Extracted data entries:
MapMan bin: Protein homeostasis > proteolysis
Species: Marchantia polymorpha
Database: MapMan bin assignment (PLAZA 5.0)
Identifier: 19.4
Parent terms: is a Protein homeostasis
Child terms with annotated genes: Protein homeostasis > proteolysis > cysteine-type peptidase activities (20); Protein homeostasis > proteolysis > serine-type peptidase activities (66); Protein homeostasis > proteolysis > aspartic-type peptidase activities (44); Protein homeostasis > proteolysis > threonine-type peptidase activities (1); Protein homeostasis > proteolysis > metallopeptidase activities (34); Protein homeostasis > proteolysis > protease inhibitor activities (12)

Protein homeostasis > proteolysis > cysteine-type peptidase activities (20):
Mapoly0011s0028, Mapoly0015s0018, Mapoly0015s0188, Mapoly0026s0090, Mapoly0026s0110, Mapoly0029s0062, Mapoly0029s0102, Mapoly0032s0066, Mapoly0045s0032, Mapoly0051s0047, Mapoly0058s0002, Mapoly0065s0002, Mapoly0071s0064, Mapoly0083s0026, Mapoly0117s0049, Mapoly0118s0005, Mapoly0122s0009, Mapoly0135s0002, Mapoly0148s0031, Mapoly0161s0004

Protein homeostasis > proteolysis > serine-type peptidase activities (66):
Mapoly0001s0023, Mapoly0001s0471, Mapoly0001s0530, Mapoly0002s0277, Mapoly0002s0296, Mapoly0002s0303, Mapoly0003s0018, Mapoly0003s0078, Mapoly0003s0272, Mapoly0003s0306, Mapoly0005s0061, Mapoly0006s0256, Mapoly0007s0251, Mapoly0008s0093, Mapoly0009s0117, Mapoly0013s0084, Mapoly0019s0016, Mapoly0021s0045, Mapoly0022s0048, Mapoly0023s0107, Mapoly0024s0090, Mapoly0032s0164, Mapoly0037s0132, Mapoly0040s0090, Mapoly0041s0035,
Mapoly0045s0140, Mapoly0045s0148, Mapoly0047s0075, Mapoly0047s0084, Mapoly0049s0016, Mapoly0053s0099, Mapoly0055s0016, Mapoly0055s0124, Mapoly0060s0111, Mapoly0061s0084, Mapoly0066s0031, Mapoly0066s0088, Mapoly0068s0048, Mapoly0069s0029, Mapoly0070s0014, Mapoly0074s0079, Mapoly0076s0091, Mapoly0085s0045, Mapoly0086s0048, Mapoly0087s0023, Mapoly0091s0025, Mapoly0093s0033, Mapoly0097s0088, Mapoly0098s0026, Mapoly0109s0030,
Mapoly0113s0004, Mapoly0120s0058, Mapoly0123s0028, Mapoly0135s0003, Mapoly0136s0006, Mapoly0136s0028, Mapoly0144s0004, Mapoly0155s0018, Mapoly0165s0020, Mapoly0168s0005, Mapoly0170s0029, Mapoly0213s0011, Mapoly0229s0009, Mapoly0336s0001, Mapoly0888s0001, MapolyY_B0048

Protein homeostasis > proteolysis > aspartic-type peptidase activities (44):
Mapoly0003s0250, Mapoly0005s0101, Mapoly0007s0285, Mapoly0014s0171, Mapoly0022s0024, Mapoly0022s0070, Mapoly0022s0071, Mapoly0022s0073, Mapoly0022s0075, Mapoly0022s0078, Mapoly0022s0178, Mapoly0024s0057, Mapoly0025s0006, Mapoly0040s0125, Mapoly0050s0081, Mapoly0060s0097, Mapoly0060s0098, Mapoly0082s0091, Mapoly0084s0065, Mapoly0084s0066, Mapoly0086s0011, Mapoly0090s0082, Mapoly0097s0046, Mapoly0100s0045, Mapoly0108s0063,
Mapoly0140s0036, Mapoly0140s0037, Mapoly0143s0038, Mapoly0143s0039, Mapoly0159s0023, Mapoly0169s0021, Mapoly0177s0021, Mapoly0185s0023, Mapoly0185s0028, Mapoly0185s0030, Mapoly0185s0031, Mapoly0185s0032, Mapoly0252s0003, Mapoly0271s0001, Mapoly0294s0002, Mapoly0316s0001, Mapoly0316s0004, Mapoly2048s0001, Mapoly2280s0001

Protein homeostasis > proteolysis > threonine-type peptidase activities (1):
- Mapoly0026s0074

Protein homeostasis > proteolysis > metallopeptidase activities (34):
Mapoly0009s0208, Mapoly0021s0007, Mapoly0030s0021, Mapoly0059s0084, Mapoly0031s0044, Mapoly0013s0165, Mapoly0045s0063, Mapoly0137s0031, Mapoly0001s0355, Mapoly0056s0031, Mapoly0080s0066, Mapoly0102s0019, Mapoly0042s0035, Mapoly0061s0015, Mapoly0006s0257, Mapoly0007s0115, Mapoly0174s0005, Mapoly0007s0192, Mapoly0001s0346, Mapoly0001s0318, Mapoly0029s0118, Mapoly0033s0112, Mapoly1163s0001, Mapoly0001s0567, Mapoly0151s0045,
Mapoly0007s0135, Mapoly0009s0058, Mapoly0040s0040, Mapoly0169s0024, Mapoly0096s0032, Mapoly0105s0038, Mapoly0009s0031, Mapoly0002s0201, Mapoly0015s0138

Protein homeostasis > proteolysis > protease inhibitor activities (12):
Mapoly0008s0045, Mapoly0008s0001, Mapoly0085s0017, Mapoly0003s0166, Mapoly0016s0077, Mapoly0103s0049, Mapoly0029s0148, Mapoly0016s0076, Mapoly0008s0258, Mapoly0448s0001, Mapoly0145s0027, Mapoly0023s0004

## Work instruction
Your task is to return each line of the data above that contains the string "MapMan".

## The answer
MapMan bin: Protein homeostasis > proteolysis
Database: MapMan bin assignment (PLAZA 5.0)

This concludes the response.